Addiction to Fame and Celebrity
Is it possible that narcissists are addicted to fame?
Yes, without a doubt. This is, by far, the most important motivation for them. Becoming famous serves several key roles, including the following: it endows the narcissist with power, provides him with a constant Source of Narcissistic Supply (admiration, adoration, approval, awe), and fulfils important Ego functions.
In return, individuals who are exposed to the narcissist’s stardom or fame hurl back at him the image that he has projected. In this way, he comes to feel alive, his basic existence is confirmed, and he gains a sense of well-defined boundaries (where the narcissist ends and the world begins).
There is a set of narcissistic behaviours that are characteristic of those who are pursuing celebrity status. There is practically nothing that the narcissist refrains from doing, and there are almost no boundaries that he is unwilling to breach in order to obtain fame and fortune.
According to him, there is no such thing as “negative publicity,” and the only thing that matters is that one be in the public view.
Because the narcissist takes pleasure in all forms of attention and prefers to be feared as much as he loves to be adored, he isn’t bothered if information about him is inaccurate (as long as they spell his name correctly), for example.
The only times a narcissist experiences negative emotions is when he or she is not receiving enough attention, publicity, or exposure.
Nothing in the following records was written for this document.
  2-Oxoadipate <=> Glutaryl-CoA. 2-Oxoadipate + CoA + NAD+ <=> Glutaryl-CoA + CO2 + NADH + H+ (R01933, EC 1.2.1.-). Catalysed by dihydrolipoyl dehydrogenase: lpdA; 2-oxoglutarate dehydrogenase E2 component (dihydrolipoamide succinyltransferase): B600_0258, sucB.
  L-Arginine <=> Agmatine. L-Arginine <=> Agmatine + CO2 (R00566, EC 4.1.1.19). Catalysed by arginine decarboxylase: aaxB (B600_0835).
  (S)-Malate <=> Fumarate. (S)-Malate <=> Fumarate + H2O (R01082, EC 4.2.1.2). Catalysed by fumarate hydratase, class II: fumC (B600_0854).
  alpha-D-Glucose 6-phosphate <=> beta-D-Glucose 6-phosphate (R02739, EC 5.3.1.9). Catalysed by glucose-6-phosphate isomerase: B600_0841.
  beta-D-Glucose 6-phosphate <=> D-Glucono-1,5-lactone 6-phosphate. beta-D-Glucose 6-phosphate + NADP+ <=> D-Glucono-1,5-lactone 6-phosphate + NADPH + H+ (R02736, EC 1.1.1.363, 1.1.1.49). Catalysed by glucose-6-phosphate 1-dehydrogenase: zwf (B600_0626).
  D-Glucono-1,5-lactone 6-phosphate <=> 6-Phospho-D-gluconate. D-Glucono-1,5-lactone 6-phosphate + H2O <=> 6-Phospho-D-gluconate (R02035, EC 3.1.1.31). Catalysed by 6-phosphogluconolactonase: pgl (B600_0625).
  6-Phospho-D-gluconate <=> D-Ribulose 5-phosphate. 6-Phospho-D-gluconate + NADP+ <=> D-Ribulose 5-phosphate + CO2 + NADPH + H+ (R01528, EC 1.1.1.44). Catalysed by 6-phosphogluconate dehydrogenase: gnd (B600_0506).
  6-Phospho-D-gluconate <=> D-Ribulose 5-phosphate. 6-Phospho-D-gluconate + NAD+ <=> D-Ribulose 5-phosphate + CO2 + NADH + H+ (R10221, EC 1.1.1.343). Catalysed by 6-phosphogluconate dehydrogenase: gnd.
  beta-D-Glucose 6-phosphate <=> D-Glucono-1,5-lactone 6-phosphate. beta-D-Glucose 6-phosphate + NAD+ <=> D-Glucono-1,5-lactone 6-phosphate + NADH + H+ (R10907, EC 1.1.1.363). Catalysed by glucose-6-phosphate 1-dehydrogenase: zwf.
  alpha-D-Glucose 6-phosphate <=> beta-D-Fructose 6-phosphate (R02740, EC 5.3.1.9). Catalysed by glucose-6-phosphate isomerase: B600_0841.
  alpha-D-Glucose 6-phosphate <=> D-Fructose 6-phosphate (R13199, EC 5.3.1.9). Catalysed by glucose-6-phosphate isomerase: B600_0841.
  D-Glucose 6-phosphate <=> D-Fructose 6-phosphate (R00771, EC 5.3.1.9). Catalysed by glucose-6-phosphate isomerase: B600_0841.
  Starch <=> D-Glucose 1-phosphate. Starch + Orthophosphate <=> Amylose + D-Glucose 1-phosphate (R02111, EC 2.4.1.1). Catalysed by glycogen phosphorylase: B600_0552; 4-alpha-glucanotransferase: malQ (B600_0531).
  Succinate <=> Succinyl-CoA. ATP + Succinate + CoA <=> ADP + Orthophosphate + Succinyl-CoA (R00405, EC 6.2.1.5). Catalysed by succinyl-CoA synthetase alpha subunit: sucD (B600_0894); succinyl-CoA synthetase beta subunit: sucC (B600_0895).
  Succinate <=> Fumarate. Quinone + Succinate <=> Hydroquinone + Fumarate (R02164, EC 1.3.5.1). Catalysed by succinate dehydrogenase flavoprotein subunit: sdhA (B600_1106); succinate dehydrogenase iron-sulfur subunit: B600_1105; succinate dehydrogenase cytochrome b subunit: B600_1107.
  Fe-coproporphyrin III <=> Coproporphyrin III. Fe-coproporphyrin III + 2 H+ <=> Coproporphyrin III + Fe2+ (R11329, EC 4.99.1.9). Catalysed by protoporphyrin/coproporphyrin ferrochelatase: hemH.
  Aminofructose 6-phosphate <=> Iminoerythrose 4-phosphate. Aminofructose 6-phosphate + D-Ribose 5-phosphate <=> Iminoerythrose 4-phosphate + Sedoheptulose 7-phosphate (R06590, EC 2.2.1.1). Catalysed by transketolase: tkt.
  AMP <=> ADP. ATP + AMP <=> 2 ADP (R00127, EC 2.7.4.3). Catalysed by adenylate kinase: B600_0620, adk1 (B600_0856).
  IMP <=> Xanthosine 5'-phosphate. IMP + NAD+ + H2O <=> Xanthosine 5'-phosphate + NADH + H+ (R01130, EC 1.1.1.205). Catalysed by IMP dehydrogenase: B600_0660.
  Xanthosine 5'-phosphate <=> Xanthosine. Xanthosine 5'-phosphate + H2O <=> Xanthosine + Orthophosphate (R02719, EC 3.1.3.5). Catalysed by 5'/3'-nucleotidase: surE (B600_0604).
  L-Leucine <=> 4-Methyl-2-oxopentanoate. L-Leucine + H2O + NAD+ <=> 4-Methyl-2-oxopentanoate + Ammonia + NADH + H+ (R01088, EC 1.4.1.9). Catalysed by leucine dehydrogenase: ldh.
  Apo-[acyl-carrier protein] <=> Acyl-carrier protein. CoA + Apo-[acyl-carrier protein] <=> Adenosine 3',5'-bisphosphate + Acyl-carrier protein (R01625, EC 2.7.8.7). Catalysed by holo-[acyl-carrier protein] synthase: acpS (B600_0545).
  2-Octaprenyl-6-methoxy-1,4-benzoquinone <=> 2-Octaprenyl-3-methyl-6-methoxy-1,4-benzoquinone. 2-Octaprenyl-6-methoxy-1,4-benzoquinone + S-Adenosyl-L-methionine <=> 2-Octaprenyl-3-methyl-6-methoxy-1,4-benzoquinone + S-Adenosyl-L-homocysteine (R04990). Catalysed by demethylmenaquinone methyltransferase / 2-methoxy-6-polyprenyl-1,4-benzoquinol methylase: B600_0269.
  (S)-3-Methyl-2-oxopentanoic acid + Enzyme N6-(lipoyl)lysine <=> [Dihydrolipoyllysine-residue (2-methylpropanoyl)transferase] S-(2-methylbutanoyl)dihydrolipoyllysine + CO2 (R04225, EC 1.2.4.4). Catalysed by 2-oxoisovalerate dehydrogenase E1 component: B600_0382.
  Enzyme N6-(dihydrolipoyl)lysine + NAD+ <=> Enzyme N6-(lipoyl)lysine + NADH + H+ (R07618, EC 1.8.1.4). Catalysed by dihydrolipoyl dehydrogenase: lpdA.

## Other genes on the map
  B600_0921: fatty acid synthesis family protein [K03621; EC 2.3.1.274]

## Modules complete in this genome
  Shikimate pathway, phosphoenolpyruvate + erythrose-4P => chorismate (M00022)
  Heme biosynthesis, plants and bacteria, glutamate => heme (M00121)

## Related pathways
  Glycolysis / Gluconeogenesis; Citrate cycle (TCA cycle); Pentose phosphate pathway; Ubiquinone and other terpenoid-quinone biosynthesis; Purine metabolism; Alanine, aspartate and glutamate metabolism; Glycine, serine and threonine metabolism; Monobactam biosynthesis; Cysteine and methionine metabolism; Valine, leucine and isoleucine degradation; Valine, leucine and isoleucine biosynthesis; Lysine biosynthesis; Phenylalanine, tyrosine and tryptophan biosynthesis; Starch and sucrose metabolism; Glycerophospholipid metabolism; Glyoxylate and dicarboxylate metabolism; Riboflavin metabolism; Pantothenate and CoA biosynthesis; Porphyrin metabolism; Terpenoid backbone biosynthesis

In the aftermath of this experience, the narcissist feels empty and hollowed out, unimportant and insignificant, humiliated and enraged, discriminated against, neglected and unjustly treated, among other things.
At first, he seeks to attract the attention of ever-shrinking groups of people who are familiar with him (“supply scale down”). However, the perception that he is compromising gnaws at his already weak sense of self-worth.
Spring will arrive sooner or later, no matter how long it takes. When the narcissist feels that his or her public exposure has been lost, he or she schemes, contrives, plans and conspires, thinks, analyses and synthesises, and does whatever else is necessary to reclaim that exposure.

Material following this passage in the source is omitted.